The only way meaningful integration can be accomplished when there are only 15% white students in the NYC school system is to bus hundreds of thousands of white kids in to NYC schools from the suburbs. The alternative is to bus hundreds of thousands of minority kids from NYC schools to suburban schools. Neither of these alternatives is financially or politically feasible.

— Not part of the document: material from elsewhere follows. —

Gene lists read by software from the paper's tables and supplementary files (Rummagene). Names were converted to human gene symbols, whatever the organism studied; row order is not kept.

Genes (1336): AAK1, ABAT, ABCA5, ABCA8, ABCC5, ABCC9, ABCD3, ABHD18, ABHD5, ABI1, ABI2, ABR, ABTB3, ACAN, ACKR4, ACP3, ACSL4, ACSL6, ACTBL2, ACTN1, ACTN4, ACTR2, ACTR3, ACVR2B, ACYP1, ACYP2, ADAM10, ADAM12, ADAM23, ADAM28, ADAMTS19, ADAMTS5, ADAMTS6, ADAMTSL3, ADCYAP1, ADD3, ADGRL3, ADNP, AFF1, AFF4, AGFG1, AGGF1, AGL, AGPAT5, AHDC1, AHI1, AHR, AIMP1, AK4, AK7, AK9, AKAP6, AKT1, ALDOB, ALG10, ALG9, AMD1, AMZ1, ANGEL2, ANGPT1, ANKRA2, ANKRD12, ANKRD28, ANKRD34B, ANKRD44, ANKRD7, ANLN, ANOS1, ANTXR1, ANTXR2, ANXA1, APAF1, APBA1, APC, APCDD1, APELA, APOBEC4, ARAF, ARB2A, ARFGEF2, ARFGEF3, ARHGAP23, ARHGAP28, ARHGAP5, ARHGEF38, ARHGEF40, ARHGEF7, ARK2C, ARL15, ARMCX5, ARMH4, ASB5, ASCC3, ASCL1, ASF1A, ASGR2, ASTN2, ATAD1, ATAD2, ATAD2B, ATF2, ATF7, ATG4C, ATM, ATMIN, ATP1A1, ATP2B2, ATP5IF1, ATP8B2, ATXN1, ATXN7, AVPR1A, B3GNT5, BBX, BCL11B, BCLAF1, BCLAF3, BEND4, BHLHE40, BICC1, BICD2, BIRC3, BLOC1S6, BLTP1, BMP2, BMPR1B, BMPR2, BOD1L1, BOLA3, BPNT1, BRD10, BRWD1, BRWD3, BSDC1, BTBD7, BTBD9, BTG1, BTNL3, BUB3, C10orf90, C11orf58, C11orf87, C14orf132, C18orf63, C1orf105, C1orf141, C1orf21, C3orf70, C4orf33, C5orf24, C5orf47, C8orf33, CA12, CA2, CAAP1, CACNB4, CADM2, CALCRL, CALD1, CAMSAP2, CAND1, CAPS2, CAPZA2, CATSPERT, CAV2, CBL, CBX4, CCDC126, CCDC148, CCDC179, CCDC18, CCDC191, CCDC34, CCDC39, CCDC47, CCDC50, CCDC91, CCL11, CCL2, CCL22, CCL28, CCL8, CCND1, CCNE2, CCSER1, CD109, CDC14A, CDC40, CDC42BPB, CDC50A, CDC73, CDH17, CDH19, CDK1, CDK20, CDK6, CDS1, CDYL2, CEBPB, CEBPG, CELF4, CEMIP, CEP350, CEP85L, CERS3, CETN1, CFAP418, CFLAR, CGNL1, CHCHD3, CHD7, CHIC1, CHM, CIAO1, CIAO2A, CILK1, CLCN5, CLEC12B, CLEC2D, CLU, CLVS2, CNKSR2, CNOT8, CNTLN, CNTN1, CNTN4, COA1, COA5, COA8, COBLL1, COL11A1, COL24A1, COL4A1, COL4A3, COMMD6, COMMD8, COPS2, COX15, CPAP, CPEB3, CPEB4, CR1, CRB1, CREB5, CRIM1, CRISPLD1, CRTC2, CSGALNACT2, CSMD3, CSTF2, CTDNEP1, CTDSPL2, CTNNA3, CWC27, CXADR, CXCL5, CYB5A, CYBRD1, CYCS, CYP24A1, CYP26A1, CYP26B1, CYP4V2, CYYR1, DACH1, DAPP1, DBR1, DCAF10, DCAF12L1, DCAF6, DCDC2, DCP2, DCUN1D1, DCUN1D5, DEDD, DENND1B, DENND2C, DENND4A, DEPDC1, DESI1, DIPK2A, DIS3, DISC1, DIXDC1, DKK2, DLG2, DLG3, DLGAP1, DMAC2L, DMGDH, DMXL1, DNAAF4, DNAJB14, DNAJC22, DNAJC25, DNAJC6, DOCK1, DOK6, DORIP1, DPH6, DPP8, DPY19L1, DPY19L4, DSEL, DSG2, DSG3, DSN1, DSTYK, DTNA, DUSP19, DUSP6, DUSP8, DYNC2H1, DYNLT3, DYRK3, DZIP1L, EBAG9, EDAR, EDEM1, EDEM3, EDIL3, EEA1, EFHC2, EGFL6, EIF2A, EIF2AK4, EIF2S2, EIF3A, EIF4E, EIF5A2, ELAPOR2, ELAVL4, ELOC, ELOVL6, ELOVL7, EN1, EN2, ENSA, EP300, EPAS1, EPB41L2, EPDR1, EPGN, EPHA3, EPHA4, EPHA7, EPHA8, ERBIN, ESCO2, ESYT2, ETNK1, ETS2, ETV5, EXOC5, EXOC7, EYS, FABP2, FABP7, FAF2, FAM131B, FAM135A, FAM13C, FAM161A, FAM169A, FAM174A, FAM222B, FAM241A, FAM47E-STBD1, FAS, FAT4, FBXL3, FBXL5, FBXO22, FBXO30, FBXO36, FBXO4, FBXO42, FBXO43, FCAMR, FCRL1, FDXACB1, FECH, FEZF1, FGD6, FGF12, FGF18, FGF5, FGFR2, FHAD1, FHL1, FKBP14, FLG2, FLT1, FMO2, FMO5, FNBP1L, FNIP1, FOSB, FOXD2, FOXD3, FOXG1, FOXM1, FOXN3, FPR3, FREM1, FRG2, FRMD3, FRMD4A, FRMPD4, FSD1L, FUT9, FZD3, FZD5, G2E3, GABARAPL2, GABPA, GABRA1, GABRA4, GABRG1, GABRG2, GADD45A, GAS7, GATA3, GBX2, GCLM, GCNA, GCSAML, GDA, GDAP2, GFM2, GFPT1, GK, GK5, GLG1, GLO1, GNB2, GNG12, GNPDA2, GNPNAT1, GNRHR, GOLGA3, GOLGA6C, GOLGA6L10, GOLGA6L4, GOLGA6L9, GOLGA8A, GOLGA8B, GOLGA8H, GOLGA8J, GOLGA8K, GOLGA8M, GON4L, GOSR1, GPANK1, GPN3, GPR161, GPR65, GRAMD1B, GRAMD1C, GSK3B, GTF2A1, GTF3C3, GTF3C4, GTPBP1, GTPBP10, GUCY1A2, GULP1, GVQW3, GYPA, H1-0, HAO2, HAPLN1, HAPSTR1, HCFC1, HCN1, HDAC9, HECTD1, HECTD2, HECTD4, HELLS, HERC2, HES1, HGF, HIBADH, HIVEP2, HLTF, HMGN5, HMMR, HNMT, HOMER1, HOOK1, HOOK3, HORMAD1, HOXA1, HOXA10, HOXA11, HR, HS2ST1, HSBP1, HSDL2, HSPA4, HSPH1, HTR1B, HTR2A, HTR2C, HUNK, HYAL4, HYDIN, IDE, IDS, IFIT5, IFNA2, IFRD1, IFT56, IFT81, IGFBP3, IGFBP7, IKZF2, IL10, IL15, IL18R1, IL20RA, IL22, IL7R, ING1, INHBB, INSIG2, IPO7, IPO9, IQCK, IQSEC1, IQSEC2, IRAK1BP1, IRF2BP2, IRS2, ITGA2, ITGB8, ITIH5, JAK2, JAM2, JMY, KANSL1L, KAT6A, KCNC2, KCNV1, KCTD20, KDM5D, KDM7A, KDSR, KERA, KHDC4, KIAA0408, KIAA1143, KIF13A, KIF1B, KIF20A, KIF2A, KIFBP, KIN, KIRREL1, KLF8, KLHDC1, KLHL11, KLHL14, KLHL18, KLHL28, KLHL29, KLHL5, KMT2C, KRCC1, LARP1, LARP4B, LATS1, LCA5, LCOR, LDLRAD4, LEMD3, LEPR, LHFPL5, LIN28B, LIN54, LIN7C, LIN9, LMAN1, LMBRD1, LNPK, LONRF2, LOXL2, LPAR1, LPGAT1, LPL, LPP, LRP12, LRP1B, LRP6, LRRC40, LRRC58, LRRC8B, LRRC8C, LRRN1, LRRTM3, LSAMP, LSM8, LTBP1, LTV1, LUZP2, MACC1, MAD2L1BP, MAP2, MAP2K4, MAP2K6, MAP3K19, MAP3K2, MAP3K20, MAP4K3, MAP9, MAPK6, MARS2, MATCAP1, MBLAC2, MBNL1, MBNL2, MBNL3, MCFD2, MCIDAS, MCM8, MCTP2, MDGA2, ME1, MECP2, MED12L, MED13, MED21, MED23, MED6, MEF2D, MEI4, MEOX2, MEP1B, METRNL, METTL21A, MEX3B, MEX3C, MFAP3L, MGAT4A, MIA2, MIB1, MICB, MICU1, MICU3, MID2, MINDY2, MINPP1, MIPOL1, MIS18A, MISO1, MKX, MLX, MME, MMP14, MMP16, MMP8, MMRN1, MOCS3, MON2, MORC3, MORN4, MOSPD1, MOSPD2, MPP7, MPPED2, MPZL2, MREG, MRPL42, MS4A4A, MSH4, MSI2, MSTN, MSX1, MTERF2, MTMR9, MTR, MTREX, MUC17, MYF5, MYLIP, MYLK, MYO16, MYO5A, MYO5B, MYO5C, MYOZ2, MYT1L, MYZAP, MZT1, N4BP2, NBPF1, NBPF12, NBPF3, NCK1, NCOA1, NCOA6, NCOA7, NCOR1, NCR3LG1, NDUFA5, NDUFAF5, NEDD4L, NEDD9, NEGR1, NEO1, NETO1, NEUROD1, NEUROG2, NEXMIF, NF1, NFIL3, NFIX, NFYB, NGLY1, NHLRC2, NIBAN1, NIP7, NIPAL1, NIPBL, NKX2-2, NLN, NLRP11, NME5, NMT1, NMUR2, NOC3L, NOL3, NOTCH2, NOVA1, NPAS2, NPTX2, NR2F1, NR2F2, NR3C1, NR4A3, NRDE2, NRG2, NRK, NRN1, NRP2, NSUN3, NT5DC1, NTF3, NTRK2, NUAK1, NUBPL, NUDT11, NUMB, NUMBL, NUP160, NUP35, NUP98, NUS1, NWD1, OCRL, ODR4, OLFM3, ONECUT2, OPRM1, OR2C3, OR51E2, OR7A5, OSBP, OSBPL3, OSBPL8, OSTF1, OTUD6B, OXR1, PABIR3, PABPC1, PAFAH2, PAK5, PALM2AKAP2, PAPPA, PAPSS1, PAQR3, PARD6B, PARP15, PARP8, PARP9, PATE1, PCDH10, PCDH11X, PCDH11Y, PCDH7, PCDHB15, PCDHGA11, PCF11, PCGF5, PCLO, PCNX1, PCSK5, PDC, PDCD1, PDE10A, PDE12, PDE3A, PDE4B, PDE4C, PDE4D, PDE7B, PDE8B, PDLIM5, PDP2, PDS5B, PDZD2, PEAR1, PELI1, PEX13, PEX2, PF4V1, PFKFB2, PGAP1, PGGT1B, PGM3, PHACTR2, PHACTR3, PHIP, PID1, PIGW, PIK3C2A, PIP4K2A, PITX2, PKD1L2, PKNOX1, PLA2G4A, PLAC8, PLAG1, PLD5, PLN, PLPP3, PLPPR4, PLSCR1, PLSCR5, PLXDC2, PMP2, PMPCB, PNLIPRP3, PNPT1, PNRC1, POFUT4, POLK, POLQ, POLR1B, POLR3G, POMP, POU2F1, PPARGC1A, PPAT, PPIL3, PPM1A, PPM1B, PPM1H, PPM1K, PPP1R2, PPP1R3F, PPP2R3A, PPP4R3B, PPP6R1, PRDM1, PRDM11, PRDM5, PREX2, PRG4, PRH2, PRKAA1, PRKAB2, PRKACB, PRKCD, PRKG1, PRMT3, PRMT6, PRPF18, PRR16, PRRC1, PRRG1, PRSS35, PSD3, PSMB2, PSMC3IP, PSMF1, PTER, PTGER3, PTGFR, PTGS2, PTPN12, PTPN14, PTPN20, PTPN4, PTPRC, PTPRN2, PUM2, PWWP3B, RAB10, RAB12, RAB22A, RAB38, RAB3B, RAB3GAP2, RAB3IP, RAB8B, RABEP1, RAC1, RAD18, RAD51AP2, RAD51B, RAG2, RAI1, RALA, RALGDS, RALGPS2, RANBP6, RANBP9, RAP1B, RASA2, RASGRF1, RASSF6, RAVER2, RBM12, RBM26, RBM27, RBM41, RBPJ, RBSN, RC3H1, RC3H2, RCBTB2, RDH14, RDX, RELCH, RER1, REST, RFK, RFWD3, RFX3, RFX4, RFX7, RGS1, RGS14, RGS21, RGS4, RGS5, RGS7BP, RHBDD1, RHOQ, RHOU, RIC1, RICTOR, RIGI, RIMBP2, RMND5A, RNF14, RNF141, RNF170, RNF180, RNF213, RNF214, RNF217, RNF38, RNF44, RNLS, RORA, RORB, RPAIN, RPE65, RPL34, RPRD1A, RPRD2, RPS6KA6, RREB1, RRP15, RSF1, RTKN2, RTL9, SACK1B, SAXO2, SC5D, SCAI, SCD5, SCML1, SCN1A, SCN1B, SCN2B, SCN5A, SCRN3, SDR16C5, SEC23B, SEC63, SEL1L, SELE, SEMA3D, SEMA5A, SEPSECS, SETBP1, SEZ6L, SFR1, SGPP1, SGTB, SH2D1A, SH3BGRL2, SH3TC2, SHANK2, SHANK3, SHFL, SHISA6, SHPRH, SIK3, SIKE1, SLAIN2, SLC10A7, SLC15A2, SLC15A4, SLC22A10, SLC24A2, SLC25A31, SLC25A33, SLC25A46, SLC26A2, SLC2A12, SLC2A2, SLC30A4, SLC30A5, SLC35A3, SLC35B3, SLC35D3, SLC35D4, SLC35E1, SLC35F5, SLC39A10, SLC4A8, SLC5A12, SLC6A15, SLC7A11, SLCO1B3, SLIT3, SLITRK1, SLMAP, SMAD2, SMAD6, SMAD9, SMARCAD1, SMCO3, SMKR1, SNCA, SNTG1, SNX17, SNX18, SNX4, SOCS4, SON, SORD, SOS1, SOX1, SP1, SP3, SP4, SP5, SPART, SPC25, SPDYE1, SPICE1, SPIN1, SPO11, SPOPL, SPRY2, SPTLC1, SPX, SREK1IP1, SRP68, SRPK2, SRSF10, SRSF2, SRSF5, SRSF7, SSR3, SSX2IP, ST3GAL5, ST8SIA4, STARD13, STBD1, STEAP2, STEAP4, STK17B, STK32C, STK38L, STK4, STMN2, STON1, STRIP2, STUM, STX17, STXBP5, STYX, SUCNR1, SUMO4, SUPT4H1, SWT1, SYBU, SYNE1, SYNE2, SYNJ2BP, SYT1, SYT14, SYT16, TACC1, TAF4B, TAF5L, TAFA2, TBC1D15, TBC1D19, TBC1D23, TBC1D26, TBC1D9, TBX3, TBX4, TC2N, TCAIM, TCERG1, TCF12, TCF24, TEAD3, TENM1, TENT2, TENT4B, TET2, TET3, TEX12, TFDP1, TFEC, TGFA, THAP1, THAP6, THUMPD3, TIGD4, TLCD4, TLE4, TM4SF19, TM9SF2, TMA16, TMC7, TMED4, TMED5, TMEM100, TMEM106B, TMEM108, TMEM117, TMEM123, TMEM132B, TMEM161B, TMEM167B, TMEM168, TMEM181, TMEM185A, TMEM192, TMEM196, TMEM207, TMEM236, TMEM245, TMEM26, TMEM267, TMEM33, TMEM38B, TMEM41B, TMEM74, TMOD2, TMPRSS11B, TMTC1, TNFAIP3, TNFSF13B, TNFSF15, TNKS2, TNPO1, TNRC6A, TNRC6B, TOR1AIP1, TOR1AIP2, TOX, TP53BP2, TPD52L2, TPRG1, TRA2A, TRABD2A, TRAPPC8, TRIM36, TRIM55, TRIM59, TRIM68, TRIOBP, TRPC5OS, TRPM3, TRPM6, TRPS1, TSC22D2, TSHR, TSNAX, TSPOAP1, TTC32, TTC39B, TTC8, TTLL7, TXLNB, TXNRD1, UBE2D1, UBE2E3, UBE2H, UBE2K, UBE2W, UBE3A, UFM1, UGCG, UHMK1, UNC13B, USF3, USP30, USP31, USP37, USP42, USP53, UST, UTP25, VAMP2, VAMP4, VEGFC, VGLL3, VNN1, VPS13C, VPS36, VSTM2A, WASHC4, WDFY3, WDR11, WDR20, WDR35, WDR37, WDR7, WDR72, WIPF3, WNT16, WNT3, WNT5A, WNT5B, WSB1, WWC2, WWTR1, XIRP2, XKR9, XRN1, YAF2, YME1L1, YOD1, YPEL1, YPEL2, YTHDF1, YTHDF3, ZBTB20, ZBTB34, ZBTB35, ZBTB38, ZBTB40, ZBTB41, ZBTB43, ZBTB46, ZBTB8B, ZC3H6, ZC3H8, ZCCHC14, ZCCHC24, ZCCHC4, ZCCHC9, ZCRB1, ZCWPW2, ZDHHC15, ZDHHC21, ZDHHC3, ZDHHC5, ZER1, ZFP36, ZFP37, ZFR, ZIC3, ZKSCAN2, ZMAT3, ZMYM1, ZNF16, ZNF175, ZNF185, ZNF189, ZNF225, ZNF236, ZNF257, ZNF26, ZNF268, ZNF280D, ZNF281, ZNF337, ZNF345, ZNF365, ZNF382, ZNF423, ZNF471, ZNF493, ZNF510, ZNF516, ZNF519, ZNF527, ZNF546, ZNF558, ZNF568, ZNF585A, ZNF587B, ZNF592, ZNF595, ZNF615, ZNF621, ZNF655, ZNF674, ZNF678, ZNF680, ZNF699, ZNF704, ZNF708, ZNF710, ZNF711, ZNF780B, ZNF81, ZNRF2, ZPLD1, ZSCAN25, ZSWIM6, ZWINT
Column: 12967_2024_5876_MOESM4_ESM.xlsx-hsa-miR-374a-5p-hsa-miR-374a-5p; 12967_2024_5876_MOESM7_ESM.xlsx-hsa-miR-374a-5p-hsa-miR-374a-5p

scott ochiltree (Washington DC)
Given the average two year achievement gap between white/Asian students and black/Hispanic students there is no way that the classroom work of these groups can be meaningfully integrated. A class moves at the speed of its slower students, especially in mathematics. Black/Hispanic students raised in low income fatherless homes without books but with gigantic TVs blaring away fourteen hours per day are unlikely to be successful in school. Forced integration will provoke white flight to the suburbs and the resulting loss of NYC tax dollars. However, minority students (presumably mostly middle class) who are good students should be given the opportunity to attend better schools. More charter public schools would be of great benefit to minority students. Catholic schools also have a superior record with minority students.
Sean (Ft Lee. N.J.)
Concerned parents/students prefer attending functional school minus disruptive distractions; unfortunately an endless list featuring violence, way too many pregnant teens.
MIKEinNYC (NYC)
The schools are not segregated. Kids tend to go to school in their neighborhoods. There are predominantly black and white neighborhoods. The school populations reflect the ethnic makeup of the surrounding neighborhoods.
berber (NYC)
@MIKEinNYC See pages 12-15 of this report, which concern the divergence between school population and neighborhood population https://furmancenter.org/files/sotc/2018_SOC_Focus_Web_Copy_Final.pdf
LJ (NY)
This is an honest question: how do you integrate schools that are only 15% white (and another 15% Asian)?
berber (NYC)
@LJ wouldn't it mean rough proportionality between actual demographic breakdown and per-school demographic breakdown? That seems like a pretty huge challenge, but what else could it mean?
LJ (NY)
@berber Well, assume each school has 100 incoming five-year-olds, with perhaps five kindergarten classes. Then each class would have three white kids (assuming the parents would agree to cross-borough hours-long bus rides for their five-year-olds). Does this constitute meaningful integration? How many families would simply give up and leave the city or opt for private schools? I just don't see how you make the math work.
Mon Ray (KS)
@LJ The only way meaningful integration can be accomplished when there are only 15% white students in the NYC school system is to bus hundreds of thousands of white kids in to NYC schools from the suburbs. The alternative is to bus hundreds of thousands of minority kids from NYC schools to suburban schools. Neither of these alternatives is financially or politically feasible.
Clarissa (Harlem)
I’ve taught 16 years in NYC public schools. Every time I take my students on field trips they point out the white school group, and the Asian school group, and we are the Black and Latino school group. The kids always comment about this and they don’t feel good about it. I don’t feel good about the segregation either. I applaud efforts to desegregate the schools I think it will benefit all racial groups to interact. And not just students, but the teaching staff and administrations should be integrated too in all the schools.
Amy (Bronx)
Those school groups are from the private schools and Westchester Co.
Button (Houston)
Thank goodness NY hired him. He was a loser in his other jobs and he's doing a poor job in NY. Between Caranza, the Mayor (DeBlase) and Trump, NY has a penchant for showcasing the worst of the worst. All that wealth and so-called intellect and this is the best you have? Good luck!
Bongo (NY Metro)
Implied in forced integration is the absurd belief that some races can only succeed academically when a white student is seated nearby...... The success of asian students hints at the real reason, educational and social values. Their high performance is a consequence of the value they ascribe to education and educators. Further, they do not act out or disrupt the education process. They do not reflexively resent authority. Students that lacks these values will fail to learn.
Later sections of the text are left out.